After leading Newsday to multiple Pulitzer Prizes, Howard Schneider embarked on a new career in public education as Founding Dean of Stony Brook University’s new School of Journalism.
At a time when the traditional newspaper business model was collapsing and the audience for online journalism exploded, Schneider went to work with Stony Brook University President Shirley Kenny to build what is now the first School of Communication and Journalism in the 64-campus State University of New York system.
While teaching a course in the ethics and values of the American press, Schneider realized that a large cohort of students were either lost in the digital flood of information or had adopted a defensive cynicism, unwilling to trust that information could be anything other than spin.
Seeing connections across academic disciplines, he collaborated with experts in the hard sciences, social sciences and the humanities at Stony Brook to build a course that helped students understand their own biases as well as the importance of reliable information to their inherited role as stewards of a democracy.
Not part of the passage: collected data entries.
Cardiolipin Biosynthesis CL(18:1(9Z)/18:4(6Z,9Z,12Z,15Z)/18:2(9Z,12Z)/22:6(4Z,7Z,10Z,13Z,16Z,19Z)) (SMP0215028)

Organism: Homo sapiens
Category: Metabolite Pathway / Metabolic

Summary
Cardiolipin (CL) is an important component of the inner mitochondrial membrane where it constitutes about 20% of the total lipid composition. It is essential for the optimal function of numerous enzymes that are involved in mitochondrial energy metabolism (Wikipedia). Cardiolipin biosynthesis occurs mainly in the mitochondria, but there also exists an alternative synthesis route for CDP-diacylglycerol that takes place in the endoplasmic reticulum. This second route may supplement this pathway. All membrane-localized enzymes are coloured dark green in the image. First, dihydroxyacetone phosphate (or glycerone phosphate) from glycolysis is used by the cytosolic enzyme glycerol-3-phosphate dehydrogenase [NAD(+)] to synthesize sn-glycerol 3-phosphate. Second, the mitochondrial outer membrane enzyme glycerol-3-phosphate acyltransferase esterifies an acyl-group to the sn-1 position of sn-glycerol 3-phosphate to form 1-acyl-sn-glycerol 3-phosphate (lysophosphatidic acid or LPA). Third, the enzyme 1-acyl-sn-glycerol-3-phosphate acyltransferase converts LPA into phosphatidic acid (PA or 1,2-diacyl-sn-glycerol 3-phosphate) by esterifying an acyl-group to the sn-2 position of the glycerol backbone. PA is then transferred to the inner mitochondrial membrane to continue cardiolipin synthesis. Fourth, magnesium-dependent phosphatidate cytidylyltransferase catalyzes the conversion of PA into CDP-diacylglycerol. Fifth, CDP-diacylglycerol--glycerol-3-phosphate 3-phosphatidyltransferase synthesizes phosphatidylglycerophosphate (PGP). Sixth, phosphatidylglycerophosphatase and protein-tyrosine phosphatase dephosphorylates PGP to form phosphatidylglycerol (PG). Last, cardiolipin synthase catalyzes the synthesis of cardiolipin by transferring a phosphatidyl group from a second CDP-diacylglycerol to PG. It requires a divalent metal cation cofactor.

Proteins
Glycerol-3-phosphate dehydrogenase [NAD(+)], cytoplasmic (GPD1, P21695); 1-Acyl-sn-glycerol-3-phosphate acyltransferase epsilon (AGPAT5, Q9NUQ2); Phosphatidate cytidylyltransferase 2 (CDS2, O95674); CDP-diacylglycerol--glycerol-3-phosphate 3-phosphatidyltransferase, mitochondrial (PGS1, Q32NB8); Phosphatidylglycerophosphatase and protein-tyrosine phosphatase 1 (PTPMT1, Q8WUK0); Cardiolipin synthase (CRLS1, Q9UJA2); Glycerol-3-phosphate acyltransferase

Genes in the diagram
GPAM

Metabolites
CDP-DG(18:2(9Z,12Z)/22:6(4Z,7Z,10Z,13Z,16Z,19Z)); Coenzyme A; Cytidine monophosphate; Cytidine triphosphate; Dihydroxyacetone phosphate; Glycerol 3-phosphate; Hydrogen Ion; LysoPA(18:1(9Z)/0:0); NAD; NADH; Oleoyl-CoA; PA(18:1(9Z)/18:4(6Z,9Z,12Z,15Z)); PG(16:0/16:0); Phosphate; Pyrophosphate; Stearidonoyl-CoA; Water

Reactions among these elements
1. Dihydroxyacetone phosphate + NADH => Glycerol 3-phosphate + NAD; catalyst: Glycerol-3-phosphate dehydrogenase [NAD(+)], cytoplasmic (GPD1)
2. Oleoyl-CoA + Glycerol 3-phosphate => Coenzyme A + LysoPA(18:1(9Z)/0:0); catalyst: Glycerol-3-phosphate acyltransferase (GPAM), glycerol-3-phosphate acyltransferase
3. LysoPA(18:1(9Z)/0:0) + Stearidonoyl-CoA => Coenzyme A + PA(18:1(9Z)/18:4(6Z,9Z,12Z,15Z)); catalyst: 1-Acyl-sn-glycerol-3-phosphate acyltransferase epsilon

References
PMID 16678169, PMID 21173190, PMID 22409430, PMID 18238778, PMID 24549054, PMID 7772607, PMID 14702039, PMID 17974005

Thus emerged Stony Brook’s unique mission: training the next generation of citizen news consumers is at least as important as training the next generation of journalists. With start-up funding from the John S. and James L. Knight Foundation, the school developed the nation’s first undergraduate course in News Literacy and launched the Center for News Literacy to share and propagate its work with educators and the public.
Since its founding in 2006, the Center has taught News Literacy to over 11,000 Stony Brook undergraduates across all academic disciplines and has shared its curriculum with academics at several dozen universities in the U.S. and overseas.Through the Overseas Partnership Program, the Center has brought News Literacy to countries including Poland, Russia, China (Hong Kong), Vietnam, and Myanmar.
In 2017, with its partner at the University of Hong Kong, the Center launched an open online course, Making Sense of the News, on the educational platform Coursera that has attracted more than 20,000 learners around the globe.
In recent years, recognizing that the explosion of smartphones and social media had radically altered the communication ecosystem for younger students, the Center established the Institute for News Literacy Education to partner with school districts interested in adapting their curriculum for middle school and high school students. The institute conducts teacher training and curriculum workshops and offers ongoing support and resources to the schools.
A grant to further civics education from the Robert R. McCormick Foundation also enabled Center staff to train middle school, high school, and community college educators in the Chicagoland area to teach News Literacy.
Beyond our individual partners and collaborators, the Center’s online Digital Resource Center serves as a clearinghouse for innovative news literacy curriculum materials for students, teachers, and the general public.